*EXERCISE DESCRIPTION*
All lines of the listing below must be reproduced character for character.

*DATA LISTING*

AGORA 1.03 Gordonia rubripertincta NBRC 101908: genome-scale metabolic model of Gordonia rubripertincta NBRC 101908
AGORA reconstructs the metabolism of human gut microbes semi-automatically (Magnusdottir et al. 2017, PMID 27893703).

The model has 1543 reactions, 1294 metabolites and 1206 genes. Metabolites by compartment: cytosol 1138, extracellular space 156.

Subsystems (reactions, genes):
- Transport, extracellular: 180, 102
- Fatty acid synthesis: 168, 146
- Exchange/demand reaction: 164, 106
- Glycerophospholipid metabolism: 150, 25
- Nucleotide interconversion: 66, 44
- Cell wall biosynthesis: 45, 33
- Valine, leucine, and isoleucine metabolism: 38, 97
- Vitamin B12 metabolism: 33, 36
- Folate metabolism: 31, 32
- Glycolysis/gluconeogenesis: 30, 62
- Lipopolysaccharide biosynthesis: 29, 2
- Arginine and proline metabolism: 28, 31
- Citric acid cycle: 23, 34
- Methionine and cysteine metabolism: 22, 20
- NAD metabolism: 21, 18
- Pentose phosphate pathway: 20, 18
- Ubiquinone and other terpenoid-quinone biosynthesis: 19, 22
- Glycine, serine, alanine, and threonine metabolism: 19, 39
- Reactions with no subsystem: 19, 44
- Pyruvate metabolism: 18, 41
- Peptide metabolism: 18, 7
- Terpenoid backbone biosynthesis: 18, 9
- Phenylalanine metabolism: 16, 23
- Vitamin B2 metabolism: 15, 17
- Histidine metabolism: 15, 33
- Pyrimidine catabolism: 14, 11
- Purine catabolism: 13, 13
- Tryptophan metabolism: 13, 27
- Starch and sucrose metabolism: 13, 8
- Tyrosine metabolism: 12, 20
- Vitamin B6 metabolism: 12, 10
- Purine synthesis: 12, 15
- Pyrimidine synthesis: 12, 13
- Fructose and mannose metabolism: 12, 11
- CoA synthesis: 11, 16
- Propanoate metabolism: 11, 72
- Butanoate metabolism: 11, 54
- Alanine and aspartate metabolism: 11, 14
- Lysine metabolism: 10, 8
- Heme synthesis: 10, 10
- Glutamate metabolism: 10, 22
- Fatty acid oxidation: 9, 24
- Thiamine metabolism: 9, 8
- Aminosugar metabolism: 8, 9
- Sulfur metabolism: 8, 19
- Nitrogen metabolism: 8, 6
- Benzoate degradation: 7, 16
- Glyoxylate and dicarboxylate metabolism: 7, 30
- Urea cycle: 7, 8
- Biotin metabolism: 7, 8
- beta-Alanine metabolism: 6, 21
- Unassigned: 6, 21
- Glutathione metabolism: 5, 10
- Pentose and glucuronate interconversions: 5, 5
- Oxidative phosphorylation: 5, 10
- Cholesterol metabolism: 5, 5
- Inositol phosphate metabolism: 5, 3
- Nucleotide salvage pathway: 4, 5
- Galactose metabolism: 4, 4
- Aminobenzoate degradation: 3, 4
- Ascorbate and aldarate metabolism: 3, 3
- Miscellaneous: 3, 7
- Naphthalene degradation: 3, 1
- Selenoamino acid metabolism: 3, 3
- ROS detoxification: 3, 8
- Polycyclic aromatic hydrocarbon degradation: 2, 1
- Nucleotide sugar metabolism: 2, 4
- tRNA Charging: 2, 2
- Tetrahydrobiopterin metabolism: 2, 2
- Squalene and cholesterol synthesis: 2, 2
- Bile acid synthesis: 2, 11
- Biosynthesis of siderophore group nonribosomal peptides: 1, 1
- Plant polysaccharide degradation: 1, 0
- Methane metabolism: 1, 1
- Vitamin A metabolism: 1, 9
- Others: 1, 2
- CoA catabolism: 1, 2

Biomass reaction biomass487: 0.0030965 10-Formyltetrahydrofolate + 0.0030965 2-Demethylmenaquinone 8 + 0.0030965 5-Methyltetrahydrofolate + 0.0030965 acyl carrier protein + 0.025011 Peptidoglycan polymer (n subunits) + 0.0030965 Adenosylcobalamin + 0.42793 L-alanine + 0.0030965 S-Adenosyl-L-methionine + 0.2467 L-argininium(1+) + 0.20083 L-asparagine + 0.20083 L-aspartate(1-) + 40.1102 ATP + 0.0030965 calcium(2+) + 0.0030965 Chloride + 0.010648 cardiolipin (tetraoctadecanoyl, n-C18:0) + 0.010648 cardiolipin (14-methyl-hexadecanoyl, anteiso-C17) + 0.010648 cardiolipin (15-methyl-hexadecanoyl, iso-C17) + 0.0030965 Coenzyme A + 0.0030965 Co2+ + 0.025011 core oligosaccharide lipid A + 0.084104 CTP + 0.0030965 Cu2+ + 0.076146 L-cysteine + 0.010449 dATP + 0.021587 dCTP + 0.021587 dGTP + DNA replication + 0.010449 dTTP + 0.0030965 Flavin adenine dinucleotide oxidized + 0.0030965 Fe2+ + 0.0030965 Fe3+ + 0.21909 L-glutamine + 0.21909 L-glutamate(1-) + 0.50987 Glycine + 0.0030965 Reduced glutathione + 0.13541 GTP + 35.5403 Water + 0.079264 L-histidine + 0.2418 L-isoleucine + 0.0030965 potassium + 0.37539 L-leucine + 0.28544 L-lysinium(1+) + 0.1278 L-methionine + 0.0030965 magnesium + 0.0030965 Mn2+ + 0.0030965 Menaquinone 8 + 0.0030965 Nicotinamide adenine dinucleotide + 0.0030965 Nicotinamide adenine dinucleotide phosphate + 0.010648 phosphatidylethanolamine (dioctadecanoyl, n-C18:0) + 0.010648 Phosphatidylethanolamine (14-methyl-hexadecanoyl, anteiso-C17) + 0.010648 Phosphatidylethanolamine (15-methyl-hexadecanoyl, iso-C17) + 0.010648 Phosphatidylglycerol (dioctadecanoyl, n-C18:0) + 0.010648 Phosphatidylglycerol (14-methyl-hexadecanoyl, anteiso-C17) + 0.010648 Phosphatidylglycerol (15-methyl-hexadecanoyl, iso-C17) + 0.15452 L-phenylalanine + 0.0030965 Protoheme + 0.18435 L-proline + Protein biosynthesis + 0.0030965 Putrescine + 0.0030965 Pyridoxal 5-phosphate + 0.0030965 Ubiquinone-8 + 0.0030965 Riboflavin + RNA transcription + 0.17946 L-serine + 0.0030965 Siroheme + 0.0030965 sulfate + 0.0030965 Spermidine + 0.0030965 5,6,7,8-Tetrahydrofolate + 0.0030965 Thiamine diphosphate + 0.21107 L-threonine + 0.047202 L-tryptophan + 0.12068 L-tyrosine + 0.025011 Undecaprenyl diphosphate + 0.090832 UTP + 0.35223 L-valine + 0.0030965 Zinc => 0.025011 Peptidoglycan polymer (n-1 subunits) + 40 ADP + 0.0030965 apoprotein + Produced biomass + 0.0030965 Cobinamide + 0.0030965 5,6-Dimethylbenzimidazole + 40 proton + 39.9969 hydrogenphosphate + 0.48459 Diphosphate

*RESPONSE BELOW*
AGORA 1.03 Gordonia rubripertincta NBRC 101908: genome-scale metabolic model of Gordonia rubripertincta NBRC 101908
AGORA reconstructs the metabolism of human gut microbes semi-automatically (Magnusdottir et al. 2017, PMID 27893703).

The model has 1543 reactions, 1294 metabolites and 1206 genes. Metabolites by compartment: cytosol 1138, extracellular space 156.

Subsystems (reactions, genes):
- Transport, extracellular: 180, 102
- Fatty acid synthesis: 168, 146
- Exchange/demand reaction: 164, 106
- Glycerophospholipid metabolism: 150, 25
- Nucleotide interconversion: 66, 44
- Cell wall biosynthesis: 45, 33
- Valine, leucine, and isoleucine metabolism: 38, 97
- Vitamin B12 metabolism: 33, 36
- Folate metabolism: 31, 32
- Glycolysis/gluconeogenesis: 30, 62
- Lipopolysaccharide biosynthesis: 29, 2
- Arginine and proline metabolism: 28, 31
- Citric acid cycle: 23, 34
- Methionine and cysteine metabolism: 22, 20
- NAD metabolism: 21, 18
- Pentose phosphate pathway: 20, 18
- Ubiquinone and other terpenoid-quinone biosynthesis: 19, 22
- Glycine, serine, alanine, and threonine metabolism: 19, 39
- Reactions with no subsystem: 19, 44
- Pyruvate metabolism: 18, 41
- Peptide metabolism: 18, 7
- Terpenoid backbone biosynthesis: 18, 9
- Phenylalanine metabolism: 16, 23
- Vitamin B2 metabolism: 15, 17
- Histidine metabolism: 15, 33
- Pyrimidine catabolism: 14, 11
- Purine catabolism: 13, 13
- Tryptophan metabolism: 13, 27
- Starch and sucrose metabolism: 13, 8
- Tyrosine metabolism: 12, 20
- Vitamin B6 metabolism: 12, 10
- Purine synthesis: 12, 15
- Pyrimidine synthesis: 12, 13
- Fructose and mannose metabolism: 12, 11
- CoA synthesis: 11, 16
- Propanoate metabolism: 11, 72
- Butanoate metabolism: 11, 54
- Alanine and aspartate metabolism: 11, 14
- Lysine metabolism: 10, 8
- Heme synthesis: 10, 10
- Glutamate metabolism: 10, 22
- Fatty acid oxidation: 9, 24
- Thiamine metabolism: 9, 8
- Aminosugar metabolism: 8, 9
- Sulfur metabolism: 8, 19
- Nitrogen metabolism: 8, 6
- Benzoate degradation: 7, 16
- Glyoxylate and dicarboxylate metabolism: 7, 30
- Urea cycle: 7, 8
- Biotin metabolism: 7, 8
- beta-Alanine metabolism: 6, 21
- Unassigned: 6, 21
- Glutathione metabolism: 5, 10
- Pentose and glucuronate interconversions: 5, 5
- Oxidative phosphorylation: 5, 10
- Cholesterol metabolism: 5, 5
- Inositol phosphate metabolism: 5, 3
- Nucleotide salvage pathway: 4, 5
- Galactose metabolism: 4, 4
- Aminobenzoate degradation: 3, 4
- Ascorbate and aldarate metabolism: 3, 3
- Miscellaneous: 3, 7
- Naphthalene degradation: 3, 1
- Selenoamino acid metabolism: 3, 3
- ROS detoxification: 3, 8
- Polycyclic aromatic hydrocarbon degradation: 2, 1
- Nucleotide sugar metabolism: 2, 4
- tRNA Charging: 2, 2
- Tetrahydrobiopterin metabolism: 2, 2
- Squalene and cholesterol synthesis: 2, 2
- Bile acid synthesis: 2, 11
- Biosynthesis of siderophore group nonribosomal peptides: 1, 1
- Plant polysaccharide degradation: 1, 0
- Methane metabolism: 1, 1
- Vitamin A metabolism: 1, 9
- Others: 1, 2
- CoA catabolism: 1, 2

Biomass reaction biomass487: 0.0030965 10-Formyltetrahydrofolate + 0.0030965 2-Demethylmenaquinone 8 + 0.0030965 5-Methyltetrahydrofolate + 0.0030965 acyl carrier protein + 0.025011 Peptidoglycan polymer (n subunits) + 0.0030965 Adenosylcobalamin + 0.42793 L-alanine + 0.0030965 S-Adenosyl-L-methionine + 0.2467 L-argininium(1+) + 0.20083 L-asparagine + 0.20083 L-aspartate(1-) + 40.1102 ATP + 0.0030965 calcium(2+) + 0.0030965 Chloride + 0.010648 cardiolipin (tetraoctadecanoyl, n-C18:0) + 0.010648 cardiolipin (14-methyl-hexadecanoyl, anteiso-C17) + 0.010648 cardiolipin (15-methyl-hexadecanoyl, iso-C17) + 0.0030965 Coenzyme A + 0.0030965 Co2+ + 0.025011 core oligosaccharide lipid A + 0.084104 CTP + 0.0030965 Cu2+ + 0.076146 L-cysteine + 0.010449 dATP + 0.021587 dCTP + 0.021587 dGTP + DNA replication + 0.010449 dTTP + 0.0030965 Flavin adenine dinucleotide oxidized + 0.0030965 Fe2+ + 0.0030965 Fe3+ + 0.21909 L-glutamine + 0.21909 L-glutamate(1-) + 0.50987 Glycine + 0.0030965 Reduced glutathione + 0.13541 GTP + 35.5403 Water + 0.079264 L-histidine + 0.2418 L-isoleucine + 0.0030965 potassium + 0.37539 L-leucine + 0.28544 L-lysinium(1+) + 0.1278 L-methionine + 0.0030965 magnesium + 0.0030965 Mn2+ + 0.0030965 Menaquinone 8 + 0.0030965 Nicotinamide adenine dinucleotide + 0.0030965 Nicotinamide adenine dinucleotide phosphate + 0.010648 phosphatidylethanolamine (dioctadecanoyl, n-C18:0) + 0.010648 Phosphatidylethanolamine (14-methyl-hexadecanoyl, anteiso-C17) + 0.010648 Phosphatidylethanolamine (15-methyl-hexadecanoyl, iso-C17) + 0.010648 Phosphatidylglycerol (dioctadecanoyl, n-C18:0) + 0.010648 Phosphatidylglycerol (14-methyl-hexadecanoyl, anteiso-C17) + 0.010648 Phosphatidylglycerol (15-methyl-hexadecanoyl, iso-C17) + 0.15452 L-phenylalanine + 0.0030965 Protoheme + 0.18435 L-proline + Protein biosynthesis + 0.0030965 Putrescine + 0.0030965 Pyridoxal 5-phosphate + 0.0030965 Ubiquinone-8 + 0.0030965 Riboflavin + RNA transcription + 0.17946 L-serine + 0.0030965 Siroheme + 0.0030965 sulfate + 0.0030965 Spermidine + 0.0030965 5,6,7,8-Tetrahydrofolate + 0.0030965 Thiamine diphosphate + 0.21107 L-threonine + 0.047202 L-tryptophan + 0.12068 L-tyrosine + 0.025011 Undecaprenyl diphosphate + 0.090832 UTP + 0.35223 L-valine + 0.0030965 Zinc => 0.025011 Peptidoglycan polymer (n-1 subunits) + 40 ADP + 0.0030965 apoprotein + Produced biomass + 0.0030965 Cobinamide + 0.0030965 5,6-Dimethylbenzimidazole + 40 proton + 39.9969 hydrogenphosphate + 0.48459 Diphosphate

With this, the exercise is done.